As tabelas do Imposto de Renda (IR) foram atualizadas e passam a valer já no início de 2026. Entre as principais mudanças está a ampliação da faixa de isenção para contribuintes que recebem até R$ 5.000 por mês. O Ministério da Fazenda estima que cerca de 16 milhões de brasileiros deixarão de recolher o tributo ou pagarão menos imposto com as novas regras.

Isenção e redutor mensal

O novo modelo institui uma dedução fixa para rendimentos de até R$ 5.000, zerando o valor a recolher. Para salários entre R$ 5.000,01 e R$ 7.350, a Receita Federal aplicará um redutor calculado pela fórmula R$ 978,62 – (0,133145 × renda mensal). A partir de R$ 7.350,01 não há desconto adicional.
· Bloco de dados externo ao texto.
Path2Models BMID000000141060: Nicotinate and nicotinamide metabolism
Organism: Burkholderia pseudomallei (strain 668)
20 reactions and 32 genes.
The model assigns no subsystems; reactions are grouped by the KEGG pathway of their KEGG reaction. Arrows are two-way because the pipeline did not curate directions.

1. L-aspartate:NADP+ oxidoreductase (deaminating) (MNXR60407_i), EC 1.4.1.21
   H(+) + H(+) + Iminoaspartate + NADPH ⇌ L-aspartate(1-) + NADP(+)  (intracellular)
   Genes: BURPS668_A1314 or BURPS668_0976

2. L-aspartate:NAD+ oxidoreductase (deaminating) (MNXR55081_i), EC 1.4.1.21
   H(+) + H(+) + NADH(2-) + Iminoaspartate ⇌ L-aspartate(1-) + NAD(+)  (intracellular)
   Genes: BURPS668_A1314 or BURPS668_0976

3. L-aspartate:oxygen oxidoreductase (MNXR55085_i), EC 1.4.3.16
   H(+) + hydrogen peroxide + Iminoaspartate ⇌ dioxygen + L-aspartate(1-)  (intracellular)
   Genes: BURPS668_0976 or BURPS668_A1314 or MetaCyc_GJ9C_975_MONOMER

4. Deamido-NAD+:L-glutamine amido-ligase (AMP-forming) (MNXR33034_i), EC 6.3.1.5, 6.3.5.1
   H2O + ATP + deamido-NAD(2-) + L-glutamine zwitterion ⇌ H(+) + diphosphate(3-) + AMP + NAD(+) + L-glutamate  (intracellular)
   Genes: BURPS668_1084 or BURPS668_A2101 or MetaCyc_GJ9C_1083_MONOMER

5. deamido-NAD+:ammonia ligase (AMP-forming) (MNXR3769_i), EC 6.3.1.5, 6.3.5.1
   H(+) + diphosphate(3-) + AMP + NAD(+) ⇌ NH4(+) + ATP + deamido-NAD(2-)  (intracellular)
   Genes: BURPS668_A2101 or BURPS668_1084 or MetaCyc_GJ9C_6032_MONOMER or MetaCyc_GJ9C_1083_MONOMER

6. ATP:nicotinamide-nucleotide adenylyltransferase (MNXR3836_i), EC 2.7.7.1, 2.7.7.18
   H(+) + nicotinate beta-D-ribonucleotide + ATP ⇌ diphosphate(3-) + deamido-NAD(2-)  (intracellular)
   Genes: BURPS668_1228 or MetaCyc_GJ9C_1226_MONOMER

7. Nicotinate-nucleotide:pyrophosphate phosphoribosyltransferase (carboxylating) (MNXR55770_i), EC 2.4.2.19
   2 H(+) + 5-phosphoribosyl diphosphate + quinolinate(2-) ⇌ diphosphate(3-) + CO(2) + nicotinate beta-D-ribonucleotide  (intracellular)
   Genes: BURPS668_0975 or MetaCyc_GJ9C_974_MONOMER

8. Nicotinate D-ribonucleotide phosphohydrolase (MNXR3870_i), EC 3.1.3.5
   nicotinate beta-D-ribonucleotide + H2O ⇌ beta-D-ribosylnicotinate + phosphate  (intracellular)
   Genes: BURPS668_2201

9. Nicotinate D-ribonucleotide:diphosphate phosphoribosyltransferase (MNXR55749_i), EC 2.4.2.11
   H(+) + nicotinate + 5-phosphoribosyl diphosphate ⇌ diphosphate(3-) + nicotinate beta-D-ribonucleotide  (intracellular)
   Genes: BURPS668_0763 or BURPS668_2812 or MetaCyc_GJ9C_762_MONOMER or MetaCyc_GJ9C_2806_MONOMER

10. Nicotinamide-D-ribonucleotide amidohydrolase (MNXR3828_i), EC 3.5.1.42
   H2O + beta-nicotinamide D-ribonucleotide ⇌ NH4(+) + nicotinate beta-D-ribonucleotide  (intracellular)
   Genes: MetaCyc_GJ9C_3435_MONOMER

11. Nicotinamide amidohydrolase (MNXR3835_i), EC 3.5.1.19
   H2O + nicotinamide ⇌ NH4(+) + nicotinate  (intracellular)
   Genes: BURPS668_2293 or MetaCyc_GJ9C_6257_MONOMER or MetaCyc_GJ9C_3827_MONOMER or MetaCyc_GJ9C_2287_MONOMER

12. ATP:nicotinamide-nucleotide adenylyltransferase (MNXR3827_i), EC 2.7.7.1, 2.7.7.18
   H(+) + ATP + beta-nicotinamide D-ribonucleotide ⇌ diphosphate(3-) + NAD(+)  (intracellular)
   Genes: BURPS668_1228

13. ATP:NAD+ 2'-phosphotransferase (MNXR3759_i), EC 2.7.1.23
   H(+) + NADP(+) + ADP ⇌ ATP + NAD(+)  (intracellular)
   Genes: BURPS668_3285 or BURPS668_3350 or BURPS668_3351 or BURPS668_3352 or MetaCyc_GJ9C_3278_MONOMER

14. NADPH:NAD+ oxidoreductase (MNXR3771_i), EC 1.6.1.1, 1.6.1.2
   NADPH + NAD(+) ⇌ NADH(2-) + NADP(+)  (intracellular)
   Genes: BURPS668_3351 or BURPS668_3350 or BURPS668_3352 or BURPS668_3285 or MetaCyc_GJ9C_3343_MONOMER or MetaCyc_GJ9C_3344_MONOMER or MetaCyc_GJ9C_3345_MONOMER

15. NADP+ 2'-phosphohydrolase (MNXR3767_i), EC 3.1.3.-
   H2O + NADP(+) ⇌ NAD(+) + phosphate  (intracellular)

16. NAD+ phosphohydrolase (MNXR3745_i), EC 3.6.1.22, 3.6.1.9, 6.5.1.2
   H2O + NAD(+) ⇌ 2 H(+) + AMP + beta-nicotinamide D-ribonucleotide  (intracellular)
   Genes: MetaCyc_GJ9C_4403_MONOMER

17. Nicotinamide ribonucleotide phosphohydrolase (MNXR15016_i), EC 3.1.3.5
   H2O + beta-nicotinamide D-ribonucleotide ⇌ beta-nicotinamide D-riboside + phosphate  (intracellular)
   Genes: BURPS668_2201

18. Nicotinamide D-ribonucleotide phosphoribohydrolase (MNXR55768_i), EC 3.2.2.14
   H2O + beta-nicotinamide D-ribonucleotide ⇌ H(+) + nicotinamide + D-ribose 5-phosphate  (intracellular)

19. NAD nucleosidase, mitochondrial (MNXR3760_i), EC 3.2.2.5, 3.2.2.6, 3.5.1.-
   H2O + NAD(+) ⇌ H(+) + nicotinamide + ADP-D-ribose  (intracellular)

20. glycerone phosphate:iminosuccinate alkyltransferase (cyclizing) (MNXR55871_i), EC 2.5.1.72
   Iminoaspartate + glycerone phosphate ⇌ 2 H2O + quinolinate(2-) + phosphate  (intracellular)
   Genes: BURPS668_0974 or MetaCyc_GJ9C_973_MONOMER

Genes: BURPS668_A1314, BURPS668_0976, MetaCyc_GJ9C_975_MONOMER, BURPS668_0974, MetaCyc_GJ9C_973_MONOMER, BURPS668_0975, MetaCyc_GJ9C_974_MONOMER, BURPS668_2201, BURPS668_1228, MetaCyc_GJ9C_1226_MONOMER, BURPS668_1084, BURPS668_A2101, MetaCyc_GJ9C_1083_MONOMER, MetaCyc_GJ9C_6032_MONOMER, BURPS668_0763, BURPS668_2812, MetaCyc_GJ9C_762_MONOMER, MetaCyc_GJ9C_2806_MONOMER, BURPS668_2293, MetaCyc_GJ9C_6257_MONOMER, MetaCyc_GJ9C_3827_MONOMER, MetaCyc_GJ9C_2287_MONOMER, BURPS668_3285, BURPS668_3350, BURPS668_3351, BURPS668_3352, MetaCyc_GJ9C_3278_MONOMER, MetaCyc_GJ9C_3343_MONOMER, MetaCyc_GJ9C_3344_MONOMER, MetaCyc_GJ9C_3345_MONOMER, MetaCyc_GJ9C_4403_MONOMER, MetaCyc_GJ9C_3435_MONOMER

Tabela mensal para rendas acima de R$ 7.350

A quem ultrapassar o teto de redução, continuam valendo as alíquotas progressivas tradicionais, com as respectivas deduções:

Base de cálculo até R$ 2.428,80: isento
De R$ 2.428,81 a R$ 2.826,65: 7,5% – dedução de R$ 182,16
De R$ 2.826,66 a R$ 3.751,05: 15% – dedução de R$ 394,16
De R$ 3.751,06 a R$ 4.664,68: 22,5% – dedução de R$ 675,49
Acima de R$ 4.664,68: 27,5% – dedução de R$ 908,73

Redutor anual para a declaração de 2027

Para o ano-calendário 2026 (declaração entregue em 2027), haverá isenção total a quem somar até R$ 60.000 em rendimentos tributáveis. Entre R$ 60.000,01 e R$ 88.200, o valor do IR será abatido pela fórmula R$ 8.429,73 – (0,095575 × renda anual). Rendimentos acima de R$ 88.200 não contam com redução.

Tabela anual progressiva

Além do redutor, permanece a tabela de cálculo usada na apuração definitiva do imposto:

Até R$ 28.467,20: isento
De R$ 28.467,21 a R$ 33.919,80: 7,5% – dedução de R$ 2.135,04
De R$ 33.919,81 a R$ 45.012,60: 15% – dedução de R$ 4.679,03
De R$ 45.012,61 a R$ 55.976,16: 22,5% – dedução de R$ 8.054,97
Acima de R$ 55.976,16: 27,5% – dedução de R$ 10.853,78

Outros pontos das novas regras

• O redutor, seja mensal ou anual, é limitado ao valor do imposto calculado, não gerando saldo negativo nem restituição extra automática.
• Contribuintes que se enquadram nas novas faixas de isenção continuam obrigados a entregar a declaração caso se encaixem em outras situações previstas pela Receita, como posse de bens acima do limite legal.
• As tabelas valem para rendimentos recebidos a partir de 1º de janeiro de 2026.

Com as mudanças, o governo afirma que dá continuidade ao processo de correção da defasagem acumulada da tabela do IR, que vinha sendo reclamada por especialistas e trabalhadores nos últimos anos.